Por último, pero no menos importante: ¿cómo pretendemos llevar a cabo la transformación que soñamos en redes sociales si luego no salimos a actuar sobre la realidad para modificarla? ¿Estamos esperando que alguien nos haga el favor de cambiar las cosas para el bienestar de las mujeres? ¿Estamos descansando sobre la fantasía de que los hombres, quienes nos asesinan a diario, hagan esa transformación por nosotras a través de sus partidos o de sus leyes? ¿Qué más tiene que suceder para que las calles nos encuentren enfurecidas y ni la difamación de los medios, ni las amenazas del Estado, ni las balas de la policía puedan contra nuestra rabia? ¿Realmente pretendemos liberarnos utilizando las herramientas del amo, adoptando sus consignas difusas y vacías de contenido? ¿A dónde llegaremos sin criterio alguno de organización ni autonomía? ¿Qué espacio es el que queremos ocupar para construir? ¿Por qué ya no nos comunicamos presencialmente de manera horizontal, por qué no nos volcamos hacia el intercambio entre nosotras con el fin de ver a nuestro proyecto feminista florecer?
A pesar de lo mucho que llenemos nuestros perfiles de discursos prefabricados y relucientes, la sangre de nuestras hermanas sigue corriendo. El espectáculo de las redes y los discursos masticados de influencers y ministros no hacen ni harán nunca por nosotras nada más que disimular una realidad patriarcal y misógina cuya raíz nunca se modificó. Los femicidas y toda la realidad que nos extingue a diario están ahí afuera, y también nuestra única oportunidad de cambiarlo todo para poder vivirnos libres y sin miedo. Debemos recuperar nuestro compromiso con el movimiento que supo tener un enorme potencial revolucionario, porque lo sostenía la creencia de las mujeres de que el feminismo les había cambiado la vida si es que no las había salvado por completo.
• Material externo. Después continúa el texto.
DNAJC15 (Homo sapiens): relations recorded in Comparative Toxicogenomics Database
This database curates links between chemicals and genes. Its gene-to-gene pairs are inferred by rule, often only because both genes are linked to the same chemical, so the cited papers may not show a direct effect.

DNAJC15 has its expression controlled by NOG [PMID 27188386].
DNAJC15 is affected by 17beta-estradiol [PMID 20660070]; 2,3,7,8-tetrachlorodibenzodioxine [PMID 26159488]; 5-aza-2'-deoxycytidine [PMID 17145863]; DDT [PMID 25014179]; N(alpha)-methyl-L-tryptophan [PMID 31054353]; atrazine [PMID 22378314]; benzo[a]pyrene [PMID 20106945, 21632981, 27901495]; bisphenol A [PMID 30352284]; cadmium atom [PMID 35301059]; carbamazepine [PMID 24752500]; copper(II) sulfate [PMID 19549813]; cyclosporin A [PMID 25562108]; deguelin [PMID 33512557]; diclofenac [PMID 24752500]; diuron [PMID 35967413]; dorsomorphin [PMID 27188386]; hexadecanoic acid [PMID 28073184]; hydrogen peroxide [PMID 18951874]; isotretinoin [PMID 20436886]; methylmercury chloride [PMID 28001369]; phenobarbital [PMID 19084549]; potassium chromate [PMID 22714537]; progesterone [PMID 20660070]; rotenone [PMID 33512557]; silver molecular entity [PMID 29703973].
DNAJC15 is affected by sunitinib [PMID 31533062]; theophylline [PMID 18951874]; valproic acid [PMID 23179753, 25979313, 26272509, 27188386, 28001369].
- [NOG protein co-treated with entinostat co-treated with the compound co-treated with 4-(5-benzo(1,3)dioxol-5-yl-4-pyridin-2-yl-1H-imidazol-2-yl)benzamide] results in increased expression of PPIC mRNA (PMID 27188386)
- [NOG protein co-treated with entinostat co-treated with the compound co-treated with 4-(5-benzo(1,3)dioxol-5-yl-4-pyridin-2-yl-1H-imidazol-2-yl)benzamide] results in increased expression of PPL mRNA (PMID 27188386)
- [NOG protein co-treated with entinostat co-treated with the compound co-treated with 4-(5-benzo(1,3)dioxol-5-yl-4-pyridin-2-yl-1H-imidazol-2-yl)benzamide] results in increased expression of PPM1H mRNA (PMID 27188386)
- [NOG protein co-treated with entinostat co-treated with the compound co-treated with 4-(5-benzo(1,3)dioxol-5-yl-4-pyridin-2-yl-1H-imidazol-2-yl)benzamide] results in increased expression of PPM1J mRNA (PMID 27188386)
- [NOG protein co-treated with entinostat co-treated with the compound co-treated with 4-(5-benzo(1,3)dioxol-5-yl-4-pyridin-2-yl-1H-imidazol-2-yl)benzamide] results in increased expression of PPM1K mRNA (PMID 27188386)
- [NOG protein co-treated with entinostat co-treated with the compound co-treated with 4-(5-benzo(1,3)dioxol-5-yl-4-pyridin-2-yl-1H-imidazol-2-yl)benzamide] results in increased expression of PPP1R14A mRNA (PMID 27188386)
- [NOG protein co-treated with entinostat co-treated with the compound co-treated with 4-(5-benzo(1,3)dioxol-5-yl-4-pyridin-2-yl-1H-imidazol-2-yl)benzamide] results in increased expression of PPP1R1A mRNA (PMID 27188386)
- [NOG protein co-treated with entinostat co-treated with the compound co-treated with 4-(5-benzo(1,3)dioxol-5-yl-4-pyridin-2-yl-1H-imidazol-2-yl)benzamide] results in increased expression of PPP1R1B mRNA (PMID 27188386)
- [NOG protein co-treated with entinostat co-treated with the compound co-treated with 4-(5-benzo(1,3)dioxol-5-yl-4-pyridin-2-yl-1H-imidazol-2-yl)benzamide] results in increased expression of PPP1R3B mRNA (PMID 27188386)
- [NOG protein co-treated with entinostat co-treated with the compound co-treated with 4-(5-benzo(1,3)dioxol-5-yl-4-pyridin-2-yl-1H-imidazol-2-yl)benzamide] results in increased expression of PPP1R3D mRNA (PMID 27188386)
- [NOG protein co-treated with entinostat co-treated with the compound co-treated with 4-(5-benzo(1,3)dioxol-5-yl-4-pyridin-2-yl-1H-imidazol-2-yl)benzamide] results in increased expression of PPP2R2C mRNA (PMID 27188386)
- [NOG protein co-treated with entinostat co-treated with the compound co-treated with 4-(5-benzo(1,3)dioxol-5-yl-4-pyridin-2-yl-1H-imidazol-2-yl)benzamide] results in increased expression of PRDM14 mRNA (PMID 27188386)
- [NOG protein co-treated with entinostat co-treated with the compound co-treated with 4-(5-benzo(1,3)dioxol-5-yl-4-pyridin-2-yl-1H-imidazol-2-yl)benzamide] results in increased expression of PRKAG2-AS1 mRNA (PMID 27188386)
- [NOG protein co-treated with entinostat co-treated with the compound co-treated with 4-(5-benzo(1,3)dioxol-5-yl-4-pyridin-2-yl-1H-imidazol-2-yl)benzamide] results in increased expression of PRKCA mRNA (PMID 27188386)
- [NOG protein co-treated with entinostat co-treated with the compound co-treated with 4-(5-benzo(1,3)dioxol-5-yl-4-pyridin-2-yl-1H-imidazol-2-yl)benzamide] results in increased expression of PRKCB mRNA (PMID 27188386)
- [NOG protein co-treated with entinostat co-treated with the compound co-treated with 4-(5-benzo(1,3)dioxol-5-yl-4-pyridin-2-yl-1H-imidazol-2-yl)benzamide] results in increased expression of PRKCH mRNA (PMID 27188386)
- [NOG protein co-treated with entinostat co-treated with the compound co-treated with 4-(5-benzo(1,3)dioxol-5-yl-4-pyridin-2-yl-1H-imidazol-2-yl)benzamide] results in increased expression of PRNP mRNA (PMID 27188386)
- [NOG protein co-treated with entinostat co-treated with the compound co-treated with 4-(5-benzo(1,3)dioxol-5-yl-4-pyridin-2-yl-1H-imidazol-2-yl)benzamide] results in increased expression of PROCR mRNA (PMID 27188386)
- [NOG protein co-treated with entinostat co-treated with the compound co-treated with 4-(5-benzo(1,3)dioxol-5-yl-4-pyridin-2-yl-1H-imidazol-2-yl)benzamide] results in increased expression of PRODH mRNA (PMID 27188386)
- [NOG protein co-treated with entinostat co-treated with the compound co-treated with 4-(5-benzo(1,3)dioxol-5-yl-4-pyridin-2-yl-1H-imidazol-2-yl)benzamide] results in increased expression of PROSER2 mRNA (PMID 27188386)
- [NOG protein co-treated with entinostat co-treated with the compound co-treated with 4-(5-benzo(1,3)dioxol-5-yl-4-pyridin-2-yl-1H-imidazol-2-yl)benzamide] results in increased expression of PRR15 mRNA (PMID 27188386)
- [NOG protein co-treated with entinostat co-treated with the compound co-treated with 4-(5-benzo(1,3)dioxol-5-yl-4-pyridin-2-yl-1H-imidazol-2-yl)benzamide] results in increased expression of PRR16 mRNA (PMID 27188386)

Compound: dorsomorphin (MeSH C516138)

Llenemos las plazas, prioricémonos entre nosotras, construyamos a partir de nuestras vivencias, escuchémonos. Abramos bares, centros culturales y bibliotecas. Ejerzamos nuestro justísimo derecho a ser y a seguir haciendo nuestra historia. Permitámonos juntarnos, planear, agitar, debatir. Necesitamos entender de una vez por todas que nadie lo va a hacer por nosotras; que despertar, movernos y organizarnos es la única manera de abrir el camino hacia una emancipación real. Se lo debemos a Úrsula, se lo debemos a todas las mujeres que no volvieron, a las que viven acosadas por el temor de ser la próxima y a las que están por venir.